[Records contained in a dataset]
--------------------------------------------------

Paper: PMC7445288 (part 1 of 3)
Source: Rummagene, which extracts columns of genes from supplementary tables. Genes are given as human symbols even where the study used another organism, and not in the table's order.

Column: 41467_2020_17880_MOESM7_ESM.xlsx-Cholecystitis_Mutations-Unnamed_4
Caption: mutations with a median of 1 (range 0–90) for cholecystitis and a median of 0.**5**  Supplementary Data 5
Genes (747): ABCA4, ABCA7, ABCC8, ABCD4, ABLIM1, ABO, ACADL, ACAN, ACBD6, ACSM6, ACTL9, ACTN3, ACVR1B, ADAMTS10, ADAMTS12, ADAMTSL1, ADAMTSL3, ADAT2, ADGRB1, ADGRF3, ADGRG4, ADPGK, AFAP1L1, AGAP1, AHNAK, AHNAK2, AHSG, AIM2, AKAP12, AKAP13, AKR1C1, AKR1C4, ALG10, ALPI, ALPK3, AMDHD1, AMIGO3, AMY2B, ANKRD24, ANKRD50, ANXA13, APOB, ARAP2, ARHGAP10, ARHGAP19, ARHGAP29, ARHGAP42, ARHGEF15, ARHGEF19, ASCC2, ASCL3, ASH1L, ASNS, ASPM, ATF7, ATP8B4, AXDND1, B4GALT6, BAZ2B, BIRC7, BIVM-ERCC5, BLTP3A, BPIFB2, BRAP, BRD10, BRD8, BRD9, BRF2, BTBD16, BTN2A1, BTN3A2, BZW2, C2CD3, C2CD5, C5, C6orf132, C9orf43, CACNA1H, CACNA2D1, CACNA2D3, CALHM3, CALHM6, CAPN7, CARMIL3, CASP8AP2, CASQ2, CATSPERT, CBX6, CCDC122, CCDC127, CCDC14, CCDC146, CCDC15, CCDC171, CCDC88B, CCNB1, CCP110, CD1E, CD24, CD276, CDC16, CDC25A, CDH2, CDH20, CDH23, CDH9, CDHR2, CDK5RAP2, CDKAL1, CEACAM20, CEACAM7, CECR2, CELSR3, CEMIP2, CEP104, CEP250, CEP290, CEP78, CFAP263, CFAP57, CFAP58, CFAP74, CFAP99, CHAC2, CHD1, CHD7, CHDH, CHN2, CHRNA2, CHURC1-FNTB, CILP, CITED4, CKAP2, CKAP2L, CLASP2, CLN6, CLTA, CNST, CNTN6, CNTNAP3B, CNTRL, COBL, COG8, COL18A1, COL20A1, COL28A1, COL5A1, COL5A3, COL6A5, COQ8A, COX11, CPLANE1, CPNE7, CREBBP, CSAG1, CSPG5, CTAGE1, CTAGE8, CTNND2, CTSW, CUL3, CYBRD1, CYC1, CYP3A7-CYP3A51P, DALRD3, DAO, DAPK1, DARS1, DBF4B, DCAF4L2, DCD, DCST2, DDHD1, DDX51, DENND5A, DET1, DGKB, DHCR7, DHDDS, DHX38, DIP2C, DISP1, DMBT1, DNAAF11, DNAH12, DNAH14, DNAH17, DNAH3, DNAH7, DNAH8, DNAH9, DNASE1L2, DNASE2, DPH5, DPP6, DPP8, DPYD, DSCAM, DSPP, DTX3L, DUS4L, DVL1, DYNC1H1, DYNC2H1, DYNC2I1, DYNC2I2, DZANK1, EBLN1, ECHDC1, ECI1, ECT2L, EDEM3, EFHB, EFNA2, EID2, EIF2AK1, EIF2AK2, EIF3D, ENPP7, EPHX3, EPPK1, ERBB2, ESAM, EXOC6B, EXOC8, EXOSC10, F12, FAM111B, FAM170A, FAM184A, FAM9B, FAM9C, FANCG, FARP1, FASTKD5, FAT1, FAT2, FBLN7, FBXL13, FBXL18, FBXO30, FBXO38, FBXO7, FBXW10, FCGBP, FER1L6, FGD5, FIBCD1, FILIP1L, FJX1, FKBP4, FLNA, FLNB, FLT1, FN1, FN3KRP, FPR1, FREM1, FREM2, FRY, FRYL, G3BP1, GAB3, GABRQ, GABRR1, GABRR3, GAD2, GARNL3, GATA2, GCGR, GDAP1, GEM, GFRAL, GHRH, GMPR, GNAL, GOLGB1, GPATCH1, GPBAR1, GPR146, GPR37L1, GPRIN1, GPRIN2, GPRIN3, GRIN3A, GSTA2, GTF2F1, H1-3, H4C1, HCN1, HELQ, HMCN2, HMMR, HOXB3, HOXB7, HOXC13, HPS1, HPS5, HPSE, HRNR, HS3ST3B1, HSF2BP, HSP90AA1, HSPG2, HTR2A, HTT, HYPK, ICAM5, IFIH1, IFIT5, IFNA4, IGSF10, IL33R, IMPACT, INO80B, IQCF3, ITFG1, ITGA1, ITGA10, ITGA7, ITGAE, ITIH6, IZUMO4, JAK2, JAKMIP3, JMJD1C, KCNA10, KCNJ18, KCNS2, KCNV2, KDM7A, KHNYN, KIAA1671, KIF1C, KIF26A, KLHDC4, KLHL10, KLHL38, KLHL40, KLK9, KMT2D, KRABD3, KRABD5, KRT8, KRT83, KRT84, KRT85, KRTAP10-1, KRTAP20-2, KRTAP5-7, LAD1, LAMA2, LANCL2, LARS2, LAS1L, LAT2, LCE4A, LEPROT, LIG1, LIMS2, LNX2, LPCAT2, LPCAT4, LRP2, LRP5, LRRC32, LRRFIP1, LRRTM4, LRWD1, LTBP1, MAGEA1, MAGEB17, MAGEE1, MAN1C1, MAP1A, MAP1LC3B2, MAPK10, MARK3, MAST1, MED13, MED17, MEF2A, MEF2C, MFN2, MFSD6, MIP, MKLN1, MOS, MRC1, MROH5, MRPL40, MRPS11, MSLN, MSTO1, MTCL1, MTM1, MTPAP, MTRR, MUC16, MUC17, MUC5AC, MUTYH, MXI1, MYH1, MYH14, MYH15, MYO1F, MYO5C, MYOF, MYOT, MYRF, NACAD, NADSYN1, NANOG, NANOGP8, NAT1, NAV3, NCAM2, NCR3LG1, NEB, NECAB2, NEMP1, NFKB1, NID2, NKAIN2, NOD1, NOP16, NOP9, NPAT, NPFFR2, NPHS1, NPY4R, NUMA1, NUP205, NUP210, ODAD2, OPRPN, OR10G7, OR10H2, OR13F1, OR13J1, OR2AJ1, OR2AP1, OR2F2, OR4A5, OR4C46, OR51E2, OR52E5, OR52L1, OR52W1, OR5A1, OR5AU1, OR5K3, OR5L1, OR5M11, OR6T1, OSBPL1A, OTUD7A, OTUD7B, P2RY6, P3H3, PABPC1, PALS1, PAPPA2, PARK7, PARPBP, PARVB, PCCA, PCCB, PCDH11X, PCDHA6, PCDHA8, PCDHB3, PCDHB8, PCDHGB3, PCDHGC4, PCNT, PDCD10, PDE1C, PDIA5, PDZRN4, PER2, PFAS, PHF21A, PHYHD1, PI16, PIK3C2B, PIK3C3, PIK3R2, PIK3R5, PIRT, PKD1, PKD1L3, PLAU, PLCH1, PLCL1, PLD6, PLEKHA5, PLEKHA6, PLEKHH1, PLIN2, PLOD1, PLPPR4, PLS3, PLXDC1, PLXNA3, PLXNA4, PNMA3, PNMA8B, PODNL1, POLD1, POLDIP3, POLR1A, POLRMT, POTEG, POTEH, PPL, PPP1R36, PPP2R2C, PPP4R3B, PPRC1, PRCC, PRDM15, PREX2, PRKDC, PRMT2IP, PROM2, PRR21, PRSS27, PRSS3, PSD3, PSG6, PSMB11, PTGES3L, PTPRD, PZP, RAB11FIP1, RABEPK, RALBP1, RAP1GAP, RARG, RASGEF1B, RBBP9, REDIC1, REPIN1, RGL3, RGS9, RHBDF2, RHOBTB2, RHOF, RIOX1, RNASE11, RNF111, RNPC3, RP1, RPAP1, RPL10, RPL39L, RPS6KA4, RPTN, RRBP1, RSPRY1, RTL1, SALL2, SAMD3, SCN1A, SCN1B, SCN5A, SDSL, SEC14L4, SEH1L, SELPLG, SEMA3G, SEMG2, SERPINA3, SERPINB11, SERPINE2, SETD4, SFTPD, SGCA, SGK1, SGO1, SGO2, SGSH, SH2B2, SHMT1, SHPK, SIGLEC10, SIPA1L1, SLC11A1, SLC12A1, SLC12A9, SLC17A6, SLC22A24, SLC22A3, SLC34A1, SLC47A2, SLC4A11, SLC4A5, SLC6A13, SLC7A1, SLC7A4, SLC7A6, SLC9A1, SLIT2, SMC6, SMG6, SMIM14, SNTB1, SPATA31E1, SPATA31F1, SPDEF, SPEG, SPG11, SPICE1, SPTBN5, SRPK1, SSH2, ST18, STAC3, STIM1, STPG2, STX2, SVIL, SYBU, SYNE1, SYNE2, SYNGR1, SYT10, SYTL5, TBC1D31, TCERG1, TCF7, TCHH, TCP11X2, TCTN1, TENM1, TENM2, TEX14, TG, TGFBR3, THBS2, THOC1, TLE3, TMCC2, TMEM132C, TMEM232, TNK2, TNRC18, TNS4, TOGARAM1, TP53, TP53INP1, TPH1, TPP2, TRAP1, TRAPPC13, TREX2, TRIM74, TRIP11, TRPC5, TRPM6, TRPV3, TSPAN10, TSPAN11, TSPAN12, TSPEAR, TSPYL6, TTC28, TTC5, TTLL7, TTN, TTYH2, TWSG1, UBALD1, UBQLN3, UBR5, UBTD2, UBXN11, UFL1, ULK4, UNC13B, UNC93A, UPK3BL1, USH2A, USP25, USP42, UTP23, VBP1, VIPR2, VPS13A, WDR17, WDR24, WDR54, WDR73, WDR87, WDR89, WIF1, WIPF2, XKR3, XKR6, XPO1, XYLT2, YIPF2, YTHDF2, YY2, ZBTB46, ZC3H11D, ZCCHC17, ZDHHC1, ZEB2, ZFAND2B, ZFYVE28, ZHX1, ZKSCAN2, ZKSCAN8, ZNF180, ZNF225, ZNF229, ZNF285, ZNF304, ZNF44, ZNF454, ZNF470, ZNF473, ZNF479, ZNF488, ZNF492, ZNF521, ZNF530, ZNF554, ZNF572, ZNF639, ZNF681, ZNF687, ZNF70, ZNF700, ZNF714, ZNF718, ZNF724, ZNF729, ZNF829, ZNF83, ZNF99, ZNRF4, ZSWIM2, ZXDB
Paper: PMC8815270
Source: Rummagene, which extracts columns of genes from supplementary tables. Genes are given as human symbols even where the study used another organism, and not in the table's order.

Column: v1.xml--Probe_Target
Genes (13): ACTB, AIRE, CCL25, DLL4, EYA1, FOXN1, HLA-DRA, HOXA3, KRT5, KRT8, NANOG, POU5F1, SOX2
Paper: PMC10806756
Source: Rummagene, which extracts columns of genes from supplementary tables. Genes are given as human symbols even where the study used another organism, and not in the table's order.

Column: main.nxml-Table_2-Gene
Genes (13): ARHGAP27, ARL17A, ARL17B, CRHR1, FMNL1, KANSL1, KAT8, LRRC37A2, MAPT, PLEKHM1, PRSS36, SPPL2C, WNT3

Column: mmc1.pdf-1-Gene; mmc3.pdf-9-Gene
Genes (15): ARHGAP27, ARL17A, ARL17B, CRHR1, FMNL1, IDUA, KANSL1, KAT8, LRRC37A2, MAPT, PLEKHM1, PRSS36, SPPL2C, TMEM175, WNT3

Column: mmc1.pdf-2-Gene; mmc3.pdf-10-Gene
Genes (10): ARL17B, FMNL1, IDUA, KAT8, LRRC37A2, PLEKHM1, PRSS36, SPPL2C, TMEM175, WNT3

Column: mmc1.pdf-4-Gene; mmc1.pdf-4-Gene_1; mmc2.xlsx-S8_-_Novel_Class_Genes-Gene; mmc3.pdf-12-Gene; mmc3.pdf-12-Gene_1
Genes (41): ACE, ADAM10, APH1B, BST1, CD38, CDSN, CHRNE, CKM, CLU, CR1, CRHR1, DNTT, EGFR, EPHA1, EPHB4, EPHX2, ERCC2, FBXL19, FCER1G, GAK, GPNMB, HSD3B7, INPP5D, ITGAX, KAT8, MAT1A, MICB, MINK1, MS4A2, NDUFS2, POU5F1, PSMC3, PSORS1C1, RABEP1, SLC44A4, SNCA, STAG3, STK39, STX1B, STX4, VKORC1

Column: mmc2.xlsx-S4_-_Significant_Genes-Gene
Genes (158): ACE, ACMSD, ADAM10, ADORA2B, AGFG2, AIF1, ANXA11, APH1B, APOC1, APOC2, APOC4, ARHGAP27, ARL17A, ARL17B, ATF6B, BCKDK, BST1, BTNL2, C17orf107, C9orf72, CASS4, CCDC158, CCNE2, CD2AP, CD38, CDSN, CEACAM19, CELF1, CFAP119, CHRNE, CKM, CLU, COPS6, CPLX1, CPSF3, CR1, CRHR1, CYP21A2, DCAKD, DGKQ, DNTT, DOC2A, DYDC1, DYDC2, EFNA3, EFNA4, EGFR, EPDR1, EPHA1, EPHB4, EPHX2, ERCC2, EXOC3L2, FAM131B, FBXL19, FCER1G, FMNL1, FNBP4, G2E3, GAK, GIGYF1, GPC2, GPNMB, GRN, HIP1R, HS3ST1, HSD3B7, IDUA, IGSF9B, INO80E, INPP5D, ITGAX, KANSL1, KAT8, KCNN4, KCTD13, KIF1C, LACTB, LLGL1, LRRC37A, LRRC37A2, LRRFIP2, MAPT, MAT1A, MEPCE, MICB, MINK1, MMRN1, MS4A2, MS4A3, MS4A4A, MS4A6A, MTMR2, NDUFAF6, NDUFS2, NUP42, PCGF3, PILRA, PILRB, PLEKHM1, POLR2E, POU5F1, PPP4C, PRDM7, PRSS36, PSMC3, PSORS1C1, PVRIG, RAB8B, RABEP1, REXO1, SCFD1, SCIMP, SETD1A, SFTA2, SHROOM3, SLC44A4, SNCA, SNX31, SPI1, SPPL2C, SRCAP, STAG3, STH, STK39, STX1B, STX4, TAS2R60, TMEM106B, TMEM163, TMEM175, TNXB, TOMM40, TREM2, TREML2, TRIM10, TRIM27, TRIM31, TRIM40, TSBP1, TSPAN14, UFSP1, USP6NL, VKORC1, WDR81, WNT3, YPEL3, ZAN, ZBED11, ZFP57, ZKSCAN3, ZNF232, ZNF311, ZNF45, ZNF646, ZNF668, ZSCAN9, ZSWIM7

Column: mmc2.xlsx-S5_-_Genes_Significant_in_3_Dis-Gene
Genes (5): ARHGAP27, ARL17A, CRHR1, KANSL1, MAPT

Column: mmc2.xlsx-S7_-_MA_Replicated_Hits-Gene; mmc2.xlsx-S7_-_MA_Replicated_Hits-probeID
Genes (9): ARHGAP27, ARL17A, GPNMB, KANSL1, LRRC37A2, PILRA, PILRB, PRSS36, ZNF232

Column: mmc2.xlsx-S11_-_Difficult_Class_Genes-Gene; mmc2.xlsx-S12_-_Difficult_Gene_Networks-Gene
Genes (114): ACMSD, AGFG2, AIF1, ANXA11, APOC1, APOC2, APOC4, ARHGAP27, ARL17A, ARL17B, ATF6B, BCKDK, BTNL2, C17orf107, C9orf72, CASS4, CCDC158, CCNE2, CD2AP, CEACAM19, CELF1, CFAP119, COPS6, CPLX1, CPSF3, CYP21A2, DCAKD, DGKQ, DOC2A, DYDC1, DYDC2, EFNA3, EFNA4, EPDR1, EXOC3L2, FAM131B, FMNL1, FNBP4, G2E3, GIGYF1, GPC2, GRN, HIP1R, HS3ST1, IDUA, IGSF9B, INO80E, KANSL1, KCTD13, KIF1C, LACTB, LLGL1, LRRC37A, LRRC37A2, LRRFIP2, MEPCE, MMRN1, MS4A3, MS4A4A, MS4A6A, MTMR2, NDUFAF6, NUP42, PCGF3, PILRA, PILRB, PLEKHM1, POLR2E, PPP4C, PRDM7, PRSS36, PVRIG, RAB8B, REXO1, SCFD1, SCIMP, SETD1A, SFTA2, SHROOM3, SNX31, SPI1, SPPL2C, SRCAP, STH, TAS2R60, TMEM106B, TMEM163, TMEM175, TNXB, TOMM40, TREM2, TREML2, TRIM10, TRIM27, TRIM31, TRIM40, TSBP1, TSPAN14, UFSP1, USP6NL, WDR81, WNT3, YPEL3, ZAN, ZBED11, ZFP57, ZKSCAN3, ZNF232, ZNF311, ZNF45, ZNF646, ZNF668, ZSCAN9, ZSWIM7

Column: mmc2.xlsx-S12_-_Difficult_Gene_Networks-Network_Partners
Genes (15): AKT1, BCKDHA, CNOT9, DVL3, EPHA5, FOXP1, GTF2F2, HSPA5, JMJD6, LPL, PRKCI, RAC1, SBF1, SH3GL3, TNFRSF1A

--------------------------------------------------

WHAT THIS TASK INVOLVES:
Among the lines of the data, which ones contain the word "xlsx"? Show them.

REPLY:
Column: 41467_2020_17880_MOESM7_ESM.xlsx-Cholecystitis_Mutations-Unnamed_4
Column: mmc1.pdf-4-Gene; mmc1.pdf-4-Gene_1; mmc2.xlsx-S8_-_Novel_Class_Genes-Gene; mmc3.pdf-12-Gene; mmc3.pdf-12-Gene_1
Column: mmc2.xlsx-S4_-_Significant_Genes-Gene
Column: mmc2.xlsx-S5_-_Genes_Significant_in_3_Dis-Gene
Column: mmc2.xlsx-S7_-_MA_Replicated_Hits-Gene; mmc2.xlsx-S7_-_MA_Replicated_Hits-probeID
Column: mmc2.xlsx-S11_-_Difficult_Class_Genes-Gene; mmc2.xlsx-S12_-_Difficult_Gene_Networks-Gene
Column: mmc2.xlsx-S12_-_Difficult_Gene_Networks-Network_Partners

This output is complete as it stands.